Судя по множеству публикаций в специальных электротехнических журналах, он эти четыре года жизни в Париже окончательно решает дилемму — дуговые или калильные? За какими из них будущее? Ведь, несмотря на то, что Эдисон и другие промышленники выпускают лампы накаливания, дуговые по-прежнему популярны: ими освещены и улицы Парижа, и театры.

В 1886 году в Париже выходит брошюра Лодыгина «Заметка о дуговых лампах и лампах накаливания».

Доклад о сравнительных исследованиях ламп он посылает в Петербург Федору Фомичу Петрушевскому, сообщение это зачитывается и обсуждается на заседании Русского физико-химического общества.

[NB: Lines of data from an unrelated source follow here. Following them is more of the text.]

Set: XMD-892
Species: Homo sapiens
Database: Enrichr library LINCS L1000 Chem Pert Consensus Sigs
Set type: genes differentially expressed after treatment with a drug or compound
Resource: https://maayanlab.cloud/sigcom-lincs/#/Download

Up-regulated or higher (239):
ABCD3 ACOT7 ADI1 AKIRIN1 AKR7A2 ALDOC AMOTL2 ANKRD12 ANKRD46 ARFIP1 ARG2 ARHGAP29 ARL3 ARMCX2 ATAD2 ATP2A3 ATP6V0D1 ATP6V1A ATP6V1D BEX1 BNIP3L CA2 CADM1 CALCA CAPZA2
CAPZB CAV2 CCNE1 CCNE2 CCNG2 CDKN1C CDO1 CDS1 CEMIP2 CFD CHGB CHSY1 CIRBP CITED2 CKB CLDND1 CLEC3B COL4A3 COX7A1 CPE CPNE3 CREB1 CRIP2 CRK CRY1
CRYBG3 CSRNP2 DCPH1 DCTN3 DDX3X DDX52 DHRS2 DLD DLX2 DMAC2L DNAJB1 DNAJC6 DUSP14 DUSP6 DYNC1LI1 DYRK3 EEF1A2 EIF4G1 ELOVL5 ENAH ENPP2 ETNK1 EZR FADS3 FAM117A
FBXO21 FOCAD G0S2 G3BP1 GABARAPL2 GCA GCH1 GDE1 GEM GLO1 GMCL1 GNS GPN3 GRB14 GSTM3 GTF2A2 GTF2B HHEX HIGD1A HSPA1A HSPA4L ID2 IDH3A IDI1 IFT57
ING2 INSIG1 JAK1 KCNK3 KLF10 KPNA2 LAMP5 LBP LPCAT1 LRCH4 MAGEB2 MAN2A1 MAP1LC3B MAP3K3 MAPK1 MAPRE2 MARCKSL1 MICB MICU2 MLF1 MMP2 MOB4 MYBL1 MYO1D MYO6
NADK NAT1 NCAM1 NDNF NDUFB6 NFATC3 NIT1 NLK NPTX2 NR3C2 NR4A1 NR4A2 OAT OAZ1 ODC1 OPN3 ORMDL2 OSBPL8 PBX3 PCCB PCDH9 PCK1 PCMT1 PDE8A PEG10
PEG3 PHACTR2 PHTF2 PLA2G2A PNP POLR2L PPM1D PPP1CC PPP3CA PRDX1 PRDX2 PRKAR2B PRPF4 PRRG1 PSMD6 PTGDS PTGER4 PTS RAB11FIP1 RCAN2 RCOR1 REEP1 RER1 RHOA RHOB
RMC1 RNF11 ROGDI RPRD1A RRM2 RTN3 RYBP SC5D SCML1 SERTAD3 SGPP1 SHTN1 SIK1 SKAP2 SKP1 SLBP SLC25A4 SLC31A2 SLC6A8 SLIT2 SNAP23 SNRK SPA17 SPTSSA SRGN
SRP54 SRPK2 STAT1 STX12 STXBP1 TAX1BP1 TEX2 TIPARP TKTL1 TM7SF2 TMEM165 TMEM70 TMSB15A TOB1 TPD52L1 TRAPPC4 TSC22D2 TSNAX TSPAN13 TTC39A TUBB2A TUBB2B TUBB3 TUBB4A TUBB4B
TUFT1 TXNDC9 TXNIP UBE2N UCP2 UGCG VAMP3 VCAM1 WASF1 WASHC4 WDR47 WTAP ZCCHC14 ZDHHC17

Down-regulated or lower (246):
NAV2, NUPR1, SLC44A4, CFB, FCGBP, COL7A1, MUC16, MICAL2, COLEC12, DCTD, KEAP1, EYA2, XPOT, MSMB, PHGDH, MLPH, S100A11, LAMB3, ADGRG1, CP, SLC3A2, PSCA, TRIM14, MTA1, KRT15,
S100P, VEGFA, COCH, RCN1, MXRA5, CNN1, IFI16, CCNB1IP1, CST7, IFITM1, CRISP3, TF, APOL6, LZTS3, SCNN1B, SORBS1, RASGRP1, BCL2A1, DHRS3, TM4SF1, SLC4A4, S100A2, UTP14A, SERPINA1, CEACAM1,
ICAM3, GBP1, TSC22D3, ASNS, TP53, KRT17, CHAC1, SPRR3, STAT6, KRT14, CDH6, SLC1A3, C1R, SLC7A1, CD3D, ERAP2, AHNAK2, PLPP2, NES, ADORA2B, COG7, TNFSF10, TRIM16, ZNF91, FABP5,
FLOT1, PARP2, ITPA, SCD5, CBS, BHLHE41, BBOX1, SLC5A6, CST1, KRT16, MX2, NPEPL1, CEACAM6, BTN3A1, TNFSF13, ITGB4, LGR5, KLK10, LY75, PI3, COL6A3, F12, SLC39A8, RARRES1, ABLIM1,
ANPEP, KRT5, AQP3, ACSL5, TRIP6, KRT6B, KRT19, ATF4, SPRY2, HOPX, KRT7, SPATS2L, IL2RB, SFRP1, PSMB8, SCEL, COPS7A, PCK2, AZGP1, STEAP3, HOMER3, TP63, HLA-DQA1, NME4, TGFB1I1,
CYB561, RFTN1, TARP, PLAT, PERP, ACTA2, XBP1, PLSCR3, CSTA, SLAMF7, NUP85, IRAK1, MGST2, IL2RG, C1RL, PLAC8, GABRP, APOBEC3G, IGFBP6, DPP4, CA12, CXCL5, JADE2, ARHGDIB, TBC1D8,
ALDH3A1, DDB2, ACTN1, ZBTB38, LY6D, RGS1, DOK5, PIP, STEAP1, MAPK13, ARHGEF2, MYH11, PODXL, ECM1, SORBS3, MSLN, MAST4, CLEC5A, RELB, IL1RN, TNFAIP2, NPAS2, UGT2B28, TRIM22, CDK14,
SEL1L3, EHF, SERPINB5, ACTG2, SLC7A11, GBP2, NMI, RTP4, TSPAN8, MCF2L, DSG3, GSDME, C1S, ALDH5A1, TFPI2, SECTM1, BCAT1, RIN2, PYCR1, HMOX1, TMEM158, TRAF5, TSPAN4, KCNN4, SLPI,
C2, TACSTD2, FAIM, IKBKE, TNFRSF11B, POSTN, CHL1, GLUL, ZNF83, PLAAT4, TRIM29, SORBS2, KRT6A, PGAP3, PLOD3, IFRD2, FXYD3, DDIT4, FST, IL7R, CEACAM5, PKP1, CNR1, FXYD5, SFN,
SAMSN1, YBX3, CRYBG1, GPR171, FKBP11, PCOLCE, DNPH1, OAS1, PTN, CXCL14, SERPINB2, ENTPD6, MMP7, P3H2, PDZK1IP1, SLC1A1, ANXA1, PSMB9, LOX, MICALL1, KRT13
# CPC006 LOVO 6H-BRD-K25737009-40.0

Organism: Homo sapiens
Source: Enrichr library LINCS L1000 Chem Pert
Set type: genes differentially expressed after treatment with a drug or compound
Resource: https://clue.io/

Up-regulated or higher (175):
ACOX1 ACTG1 ADA2 ADAR ADGRE5 ADH5 ADRB3 AKR1B1 AKR1C1 ALDH7A1 ANKRD17 ANP32A AP2S1 APEH APOE APOOL ARHGAP35 ARHGEF3 ARID5B ASB6 ASF1B ASIC2 ASRGL1 ATG9A ATP11A
ATP6V0E1 ATP6V1D ATXN2L AVIL BCL2L14 BNIP3L BOP1 BUB1 C11orf71 C2CD5 C5 CA14 CALM1 CAPG CARMIL1 CASKIN2 CASP10 CASP6 CAT CBLL1 CCDC106 CCDC144A CCDC22 CCL25 CCNG2
CD81 CDHR1 CDKN1C CENPI CEP76 CEP83 CHMP1B CHN1 CHRNA9 CIB2 CLDN7 CLN3 CNOT6 CNPY2 CPA4 CRIPT CRYGB CRYGC CTBP2 CTF1 CTTN CYP2W1 CYTH1 DAG1 DCAF10
DICER1 DKK3 DNAH9 DNASE1L2 DRD2 DYRK2 EAF2 ELAVL1 EMC7 EN1 ENDOU EP300 EPHA7 EPOR ERAP1 ERLIN1 EZH1 FAM149B1 FBXL12 FERRY3 FGA FGFR2 FOXRED2 FTSJ1 GABRA4
GALNT3 GAR1 GBX2 GGT1 GGTLC1 GHRHR GLUL GPR22 GRID2 HEMK1 HLF HNF4A HNF4G HOMER2 HSD17B11 HSP90B1 HSPH1 IGHM INTS3 INVS JPT2 JUN KIF5C KRT5 LSM14B
LYRM1 MAIP1 MNAT1 MPC2 MVB12B NALF1 NIPSNAP1 NOP14-AS1 NOS3 NUDT7 PCDH7 PCLAF PHGDH PHKB PKP3 PLAAT1 PLS1 POLD4 PPARG PRKAG2 PTK2B PTPRF RAP1GAP RFC2 RNF34
RPA2 RRP8 RSU1 SH3BP5 SLC27A3 SMC1A SOX11 SPEN SQOR SSBP2 SYK TCERG1 TERF2IP THAP11 TMEM97 TNK2 TRIM13 UBE2C UBQLN2 UFM1 UNC93B1 UTP25 VWA7 WDR26 ZNF132

Down-regulated or lower (80):
ACAA2 AGXT AK4 ANPEP API5 APMAP APOA1 ASAH1 ATP6V0C BACE2 BBS4 BNIP3 C6orf62 CARS2 CASP1 CCNC CD86 CD8A CDC42BPA CDC5L CHML CLOCK CMPK1 COPZ1 CPOX
CTAGE11P CYBB DCAF8 DDX27 DUSP26 EYA2 FH FPGS GAL GATA2 GNAI3 GNL3L HLA-DRA HNRNPL HUS1 IDH2 IFT81 IGHM IL16 IPO9 IQCH ITCH KCNA6 KIFBP KPNA6
KRT84 LHCGR LINC01565 LMF2 MAP3K12 MAPKAPK2 NCK2 NFIB NTRK2 NUS1P3 OR7C1 PDE4DIP PLXNC1 PMS2P5 RECK RXYLT1 SMARCA4 TEX41 TGM1 TGM2 THAP12 TMEM267 UBR5 WSB1 XK
YRDC ZFAND5 ZNF10 ZNF821 ZNF83
Organism: Homo sapiens
Source: Enrichr library LINCS L1000 Chem Pert
Set type: genes differentially expressed after treatment with a drug or compound
Resource: https://clue.io/

Up-regulated or higher (40):
AGK, ANKRD12, ARID1A, ATF4, ATP2C1, BHLHE40, BIRC2, CA4, CASKIN2, CD81, CETN1, CLN3, COMMD4, CRYZ, DECR2, EP300, FDFT1, GPD2, HHLA1, IDH3A, IPO7, KIAA0509, MAPKBP1, MCM3, P2RY2,
PGRMC1, POLR1HASP, ZNF839, ZNF84, ZNF93, ZNHIT1, ZNRF4, ZP2, ZPBP, ZRSR2, ZSCAN12, ZSCAN16, ZYX, ZZEF1, ZZZ3

Down-regulated or lower (25):
- ADH5 (alcohol dehydrogenase 5 (class III), chi polypeptide)
- ANXA5 (annexin A5)
- ASRGL1 (asparaginase and isoaspartyl peptidase 1)
- DDT (D-dopachrome tautomerase)
- DTNB (dystrobrevin beta)
- GRIN2C (glutamate ionotropic receptor NMDA type subunit 2C)
- GUCY1B1 (guanylate cyclase 1 soluble subunit beta 1)
- HOXA10 (homeobox A10)
- IFNA2 (interferon alpha 2)
- IL16 (interleukin 16)
- KCNJ12 (potassium inwardly rectifying channel subfamily J member 12)
- KRT5 (keratin 5)
- LPGAT1 (lysophosphatidylglycerol acyltransferase 1)
- NCK2 (NCK adaptor protein 2)
- NR0B1 (nuclear receptor subfamily 0 group B member 1)
- NR0B2 (nuclear receptor subfamily 0 group B member 2)
- NXT1 (nuclear transport factor 2 like export factor 1)
- TMCO1 (transmembrane and coiled-coil domains 1)
- YRDC (yrdC N6-threonylcarbamoyltransferase domain containing)
- ZNF287 (zinc finger protein 287)
- ZSCAN5A (zinc finger and SCAN domain containing 5A)
- ZSWIM1 (zinc finger SWIM-type containing 1)
- ZWINT (ZW10 interacting kinetochore protein)
- ZXDB (zinc finger X-linked duplicated B)
- ZXDC (ZXD family zinc finger C)

Set: CPC006 PC3 6H-calpeptin-10.0
# Sulfadiazine-1170 mg/kg in Water-Rat-Liver-3d

Organism: Rattus norvegicus
Source: Enrichr library DrugMatrix
Set type: genes differentially expressed in rat or human cells and tissues after a compound
Resource: https://ntp.niehs.nih.gov/drugmatrix/

Up-regulated or higher (304):
Rnf19a, Sert1, Txnip, Ugt2b15, Cp, Ppp4r3a, Sephs1, Nrbp2, Cyp3a18, Hacl1, Stbd1, Scp2, Rcl1, Ndufaf8, Depp1, LOC498277, Cnppd1, Selenop, Decr1, Cpq, Tmem14c, Ctsc, Rack1, Abtb2, Mgat4b,
Aifm1, Nlgn2, Fahd1, Kctd6, Marchf6, Pgrmc1, Slc40a1, Arap1, Akr1a1, C1s, Sult1e1, Aldh6a1, Clic2, Osbpl9, Rida, Nedd4, Apoa2, Nudt16, Use1, Amacr, Dram2, Cyb5a, Tbca, Ephx1, Psme2,
Sigmar1, Akr1c14, Chmp5, Ehhadh, Hsbp1, Lamp2, Adhfe1, Ctsl, Tmt1a, Arhgap8, Slc7a9, Nipsnap3a, Cyp3a9, Fmo3, Avpr1a, Ndfip1, Apoc1, Uso1, Rnd2, Rps15, Cul3, Abcb6, Plac8, Rps11, Dpys,
C13h1orf115, Rpsa, Kcna2, Hsd17b6, Pgap6, Arl1, Nit1, Ugp2, Cyp51, Rdh11, Abcb11, Zbtb7a, Mmp2, Cela1, Pck1, Cyp3a23-3a1, Mtarc1, Lmbrd1, C4bpb, Psmb10, Dhtkd1, Hprt1, Tle5, Igfbp3, Akr1d1,
Gc, Tmem205, Id3, Pxmp2, Rps6, Sdf2l1, Cept1, Phb2, Acox2, Slpi, H1f0, HSD3B, Oas1k, Vps51, Serping1, Aadat, Isca2, Irf7, Adh4, Cyp4f6, Med1, Dab2ip, Pon1, Psmd2, Tmem50a,
Dusp2, Map2k5, Pbld1, Snrnp27, UGT1A6, Npm1, Gk, Tacr1, Srsf5, Tm4sf4, Ppp1cb, Fundc1, Smad5, Creg1, Rpl10a, Anpep, Capn15, Atad1, RT1-Da, Alcam, Mat1a, Azgp1, C9, Fahd2a, Cstb,
Mrpl16, Rpl21, Wfdc2, Hadh, Glod5, Gjb1, Tsen34, Hao2, Enpp2, Map4k3, Selenbp1, Cyp2a2, Cd74, Rmdn3, Adra2b, Pah, Haao, Cmpk1, Acadm, Ece1, Kat2b, Alb, Kmo, Maob, Inhbe,
Rnase4, Tnf, Rbp1, Cdh1, Psma1, Ube2l6, Klkb1, Hp, RGD1565889, Mgat3, Mcee, Adora3, Gsta2, Nptxr, Pnp, Tmem126a, Otc, Cox7b, Ivd, Tmem134, Bckdhb, Ptger3, Sfr1, Stmp1, Fmo1,
Polg2, Wbp1l, LOC120101643, Banf1, Atp1b3, Dpyd, Mgst1, Rhoa, Glyatl2, Proc, Dmac1, Slc10a1, Apcs, Nit2, Mrps35, Cyp2e1, Rnf5, Cyp7a1, Zfp277, Perp, Ywhah, Pabir1, Inmt, Popdc2, Psme4,
Mrpl43, Sult2a1, Clu, Cyp2c11, Uox, CES5, Upb1, Helz2, Mgmt, Stac3, Abhd14b, Sccpdh, HIST1H4B, Plg, Adi1, Tmem256, Baat, Gnai3, Sft2d2, Anapc11, Bri3, Eif2s1, Acsl1, Serpind1, Cops4,
Slc27a2, Psmb3, Pecr, Pkdcc, Smim7, Mrpl9, Tmem176a, Tst, Echs1, Rpl12, Fndc3a, Hsd17b2, Foxa1, Nqo1, Ccl6, Rab17, Dnase1l3, Herpud1, Ugdh, Fmc1, Zfyve21, Usp18, Slc26a8, Emc3, Gstt3,
Gstm1, Smagp, Nsa2, Dmgdh, Cth, Pfdn5, C4bpa, Cmbl, Cdo1, Prdx1, Psmc4, Smim14, Acaa2, Prkd3, Slco1a1, Ube2b, Psma5, Csnk1d, Cyp2c6, Msmo1, Cd302, Rnaset2, Cmtr1, Rarres2, Sdc2,
Rpl10, RGD1564906, Rdh16, Hmga2

Down-regulated or lower (296):
Itm2c, Mrfap1, Fcgrt, Gne, Fth1, Vdac3, Vps25, Rpl6, Pdia3, G6pc1, Ppa1, Fabp1, Gamt, Bsg, Ran, Snrnp25, Mtor, Rbis, Gnb1, Nsdhl, Prdx2, Fads1, Abcc6, Srm, Shmt2,
Pgam1, Hspe1, Agxt2, Gabarap, Bkgd, Plin3, Mrps25, Nherf1, Timm23, Rpl29, Tln1, Lcat, Gys2, Dgat2, Msrb1, Immt, Fh, Os9, Ubl4a, Pgk1, Psmc1, Ninj1, Timm13, Tram1, Nrep,
Eif5b-ps1, Dcxr, Itih3, A2m, Cox5a, Furin, Guk1, As3mt, Psmg1, Ilk, Hrg, Anp32e, Plbd2, Tarbp2, Col18a1, Wdr83os, Ndufa5, Sub1, Urah, Pmvk, Apoa1, Eln, Kdelr2, Ldha, F10,
Cpn1, Grhpr, Tmed9, Dlat, Ldhal1, C18h18orf32, Mpst, Ndufb8, Acadvl, G0s2, Pon2, Fkbp11, Timm10, Atp5mc1, Acat1, Hikeshi, Creld2, Cope, LOC685548, Slc66a2, Fabp7, Ephx2, Eif3h, Mrps23, Ndufs7,
RGD1565157, Crym, Tsku, Pnrc1, Nme2, Pccb, Me1, Slc25a25, Npc2, Acy1, Rps10, Uqcrc2, Gmppa, Slc25a30, Myh9, Hadhb, Pttg1ip, Pklr, Sparc, Foxa2, Exosc4, Wsb2, Myadm, RGD1563521, Gbe1,
F5, Copa, C1qbp, Spp2, Grpel1, Ca3, Etfb, Lamp1, Osgin1, Ppcs, Usp5, Tgoln2, Smpd1, Sec11c, Mif, Masp2, Ibsp, Adh1c, Hmgn1, Hspa5, Atp5f1c, Rps3a, Snw1, Urod, Mdh2,
Psmb7, Cycs, Tmed7, Mbl1, Park7, Rnasek, Pdlim1, Tprg1l, Col4a1, Cyp2c22, Hpn, Wbp2, Snrpel1, Notch2, Ndufs2, Asgr1, Slc22a18, Ndufv2, Cideb, Gclm, Sdf4, Txn1, Cisd3, Dhrs3, Ndufb7,
Erp29, Itpa, Agt, Prodh2, Mtarc2, Vkorc1, Ppif, Btf3, Atp5f1d, Manf, Uqcrh, Cops9, Cfl1, Rps8, Zfp36l1, Tubb4b, Mpc1, Cyp1a2, Fgb, Cdv3l1, Psmd6, Tcp1, Mrps5, Gnpnat1, Eif2s2,
Oaf, Ssr2, Larp4b, Tpt1, Rpl39, Arg1, Aspg, C1qc, Atp5mc2, Sult1a1, Idi1, Aldh3a2, Stard10, Slc37a4, Flna, Sod1, Ftcd, Gchfr, Ttn, Pacc1, Atp5mc3, Fetub, Enpp3, Serpina3n, Tmem97,
Stmn1, P4hb, Lrpprc, Sf3b3, Esd, Serpina10, Ddc, Cebpa, Hspa8, Atp5f1a, Micos10, Nr1h3, Cxcl1, Acly, Tagln2, Dhdds, Hsd17b10, Itih4, Amfr, Atad3a, Rpl32, Serpina3c, Cd14, Afg3l2, Asgr2,
Vtn, Yipf1, Ndufb5, Egln1, Prph, Selenof, Rpl35a, Gsta3, Adtrp, Luc7l2, Zfand6, Eef1b2, Fasn, Apoe, Ndufa3, Slc16a1, Khk, C3, Gnmt, Acta2, Cpb2, Dio1, Cisd1, Ahcy, Sar1b,
Eif4a1, RGD1561181, Tmbim6, Serp1, Gclc, Macroh2a1, Tubb5, Dynll1, Rpl23, Swi5, Fam98a, Xylb, Aox1, Hnrnpk, Apoa5, Pemt, Mrpl15, Cuta, Psma6, Mal2, Samm50
# Slncr1 Over-Expression Melanoma A375 GSE77901 3

Organism: Homo sapiens
Source: Enrichr library RNAseq Automatic GEO Signatures Human
Set type: genes differentially expressed between conditions of a GEO RNA-seq study

Up-regulated or higher (250):
SPECC1L-ADORA2A, VMP1, RP11-726G1.1, TCAF2, KYNU, CCR4, STC1, NPM1P40, NDRG1, EEF1AKMT3, BCAP29, CA9, IL13RA2, NRP2, ASB18, SLITRK6, AMER2, CYSLTR1, P4HA1, FBXW12, GABPB2, CA5A, SCRG1, PLLP, INSIG2,
LPAR4, RP5-994D16.11, TGFBI, PLOD2, RP11-113I24.1, LYPD3, SCARA5, SERPINE2, RP4-701O16.5, ZNF660, FER1L4, SMOC1, CORO7-PAM16, SLC19A4P, POFUT4, H2AC18, IKZF3, RP11-153M7.3, SLC26A2, COL3A1, COL6A3, MTHFD2P1, ZSCAN4, ATP10B, SLC51B,
ITGA2, SEL1L3, SERPINA3, RCAN3, DSC2, ANKHD1-EIF4EBP3, CXCL8, AKR1C1, NPFFR1, SLC25A48, MOB1A, OSMR, TNC, TRMT9B, ANKRD30BP2, MLLT3, PLA2G4B, CMB9-22P13.1, TSPAN13, H3-3A, TMC4, CD47, RP11-93O17.2, KIAA0040, HMGA2,
DPY19L1, MOGAT3, TFPI2, MGST1, ZNF835, FN1, F8A1, ADAM29, PCDH9, IGFBP3, PPEF2, NTM, CCL5, RPS6KA6, FUT2, UCN2, NOL3, DCD, IL11, PLCG2, DPPA4, CDCP1, KCNH6, AC037459.4, CYP4F8,
AK4, HNRNPA1L3, XXBAC-BCX105D18.9, RP11-15G8.1, PMEPA1, STMP1, HNRNPA1P3, RP11-462B18.1, RPL23A, S100A6, PCDHGA10, IGFBP5, MNMIP1, SYTL5, CD74, RPSAP28, GPM6A, AMIGO2, P4HA2, WNT9A, ADAM19, PSG2, SPMIP5, ASAH1, PPIAP22,
KCNK6, AC255361.1, MMP14, SIAE, DUSP4, PPT2-EGFL8, H4C15, CTD-2062F14.2, GPC6, ITGB8, PLA2G4D, RP11-570L14.1, TRPM8, CD109, AHNAK2, RP11-325O24.5, TGFA, GSN, MTRNR2L4, FERMT1, SLC2A3, PDE3B, HILPDA, RP11-38O23.4, IFI30,
NR6A1, RPL10L, PYGB, TLCD2, NCALD, RP11-834C11.12, HLA-DRA, CEBPZOS, BTBD9, PFKFB4, ROCK1P1, HLA-DRB1, TRIM34, SLC39A6, FAM221A, BEND6, MPV17L, CFAP251, DYNLT3, RP4-569D19.5, XPNPEP3, ANGPTL4, GALM, AC008686.1, IGHVII-30-43,
BSND, PCSK1, TRIB2, MOBP, BNIP3, SKINT1L, COL8A1, SKA1, LDHA, INHBA, FAM107A, GPR83, ST8SIA4, HINT3, BNIP3L, RBPJ, KLLN, NRP1, CPM, NRN1, HNRNPA1P54, MARVELD3, RP11-1280N14.3, MTMR9LP, ZBTB8B,
SLC1A1, ENO2, PCYOX1, FTH1, IL24, KCNJ3, PCSK5, ZNF321P, ICAM2, SLC14A1, ZNF280B, CH507-9B2.4, ABHD17C, TMED7, GPRC5A, VLDLR, ALDOC, DCBLD2, IL6, TRIM72, RNF144A, PPFIA4, CD55, MAS1, DNASE1L3,
SHOX, FDXACB1, GPR85, ZNF713, ANK3, AKR1C3, GXYLT2, AICDA, AC090498.1, SORBS2, BUB1B-PAK6, ABCA9, PGK1, SFT2D2, MME, CCL28, SCUBE1, HAPLN1, CACNA1B, TFDP2, HEPACAM, CEMIP, NEFL, GPR155, RP11-428P16.3

Down-regulated or lower (250):
ABL2, AC009022.1, ACTN2, ADIRF, ADM2, ADNP2, AEN, AGAP10P, AJUBA, AKAP8L, ALOXE3, AMBRA1, AMOTL2, ANKHD1, ANKRD33B, ARHGEF28, ARRDC3, ARRDC4, ASNS, ASNSP1, ATF3, ATOSA, BCAR1, BEST1, BHLHE41,
BIRC3, BLTP3A, BSN, BST2, BTG2, C11orf68, CARS1, CCDC174, CCDC181, CCDC9, CCNL1, CCT6A2P, CD22, CD99P1, CEP95, CES2, CHGB, CIART, CLASRP, CNOT12, CNST, COL17A1, COL5A3, CPEB4, CREBRF,
CRY1, CRY2, CSF1, CSRNP1, CTH, CTTNBP2NL, CWC25, CYLD, DAGLB, DBP, DDB2, DDIT3, DEDD, DHX58, DNAI3, DRAP1, DUSP14, DUSP8, EGR1, EGR2, EPC1, EPHX3, EVI2A, FLCN, FNIP1,
FOSB, GADD45A, GARS1, GDAP1, GDF1, H1-0, H1-2, H1-3, H2AC19, H2AC6, H2BC18, H2BC20P, H2BC21, H2BC26, H2BC5, H2BC8, H3C14, H3C15, H4C14, HDAC9, HLF, IER2, IFI27, IFI44L, IFI6,
IFIT3, IFRD1, IKBKE, IL32, IL34, INHBE, INO80, INPP5B, INTS6, IRF1, ISG15, ITGAM, ITPKC, JUNB, KLF10, KLF4, KRT7, LATS2, LIG4, LIMA1, MAP3K14, MMP19, MMRN2, MX1, NEURL3,
NF1P8, NFKB2, NFKBIB, NFKBIE, NFX1, NOCT, NR1D1, NR1D2, NUAK1, NUAK2, OAS1, OAS2, OAS3, OASL, OSGIN1, OTUD3, PCID2, PCLO, PEAR1, PER1, PER2, PER3, PGM5P2, PIK3IP1, PILRB,
PLA2G4C, PLCB4, PLD6, PLEKHM1, PLK2, PMAIP1, PMS2P3, POLR3C, PPM1D, PPP1R15A, PRDM4, PRKAB1, PRPF38B, PTBP2, RBM15, RELB, RIGI, RNF103, RNF111, RNF6, RP1-34B20.21, RP11-542C16.2, RP5-994D16.12, RSRC2, SACK1G,
SERTAD1, SLC12A4, SLC25A25, SLC30A1, SLC3A2, SLC44A2, SLFN12, SMG1P1, SMG1P3, SMG1P5, SNAPC1, SPX, SRA1, SRRT, SYDE2, SYNPO, TAF1D, TEF, TENT5B, TET3, TEX10, TFE3, THUMPD2, TICAM1, TIMM44,
TIPARP, TJAP1, TMEM265, TOGARAM1, TRAF1, TRANK1, TRIML2, TSC22D2, TSPAN2, TUFT1, TUT7, TXNIP, TXNRD2, UAP1L1, UBXN11, UIMC1, USP18, USP36, WASH7P, WDR43, WHAMM, XBP1, XPC, YARS1, YJU2B,
YY1AP1, ZBTB10, ZBTB17, ZBTB2, ZC3H7B, ZFP69B, ZMYM5, ZNF155, ZNF184, ZNF217, ZNF222, ZNF23, ZNF267, ZNF274, ZNF317, ZNF416, ZNF433, ZNF44, ZNF441, ZNF45, ZNF697, ZNF764, ZNF767P, ZNF79, ZNF844

Study: GSE77901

Журнал «Электричество» помещает статью «Заметка о лампах с дугой и с накаливанием», в которой комментирует лодыгинскую брошюру.

«При моих опытах над лампами с вольтовой дугой, имевших место 15 лет тому назад, я мог убедиться, что свет лампы с дугой происходит только от раскаленных концов угольных электродов, а что свет самой дуги в высшей степени слаб, — пишет в брошюре Лодыгин. — Чтоб проверить это положение, стоит только проектировать на экран, посредством оптических стекол, изображение обоих полюсов и вольтовой дуги».

(Лодыгин вспоминает, конечно, об опытах на Волковом поле и в доме Телешова.)

Сославшись также на опыты профессора Эдлунда с дуговой лампой, Лодыгин делает вывод: «Дуга… не только сама по себе бесполезна, так как не дает света, но даже вредна, так как причиняемая ею поляризация поглощает известное количество работы. Поэтому мне пришла в голову мысль заменить вольтову дугу угольным цилиндром, который, будучи накален током, давал бы свет, не производя поляризации и, следовательно, не поглощая лишней энергии».

Сравнительные исследования ламп Лодыгин проводил для того, чтобы выявить достоинства калильных, и выявил, что «они не причиняют поляризации, они слабее охлаждаются вследствие лучеиспускания и токов воздуха».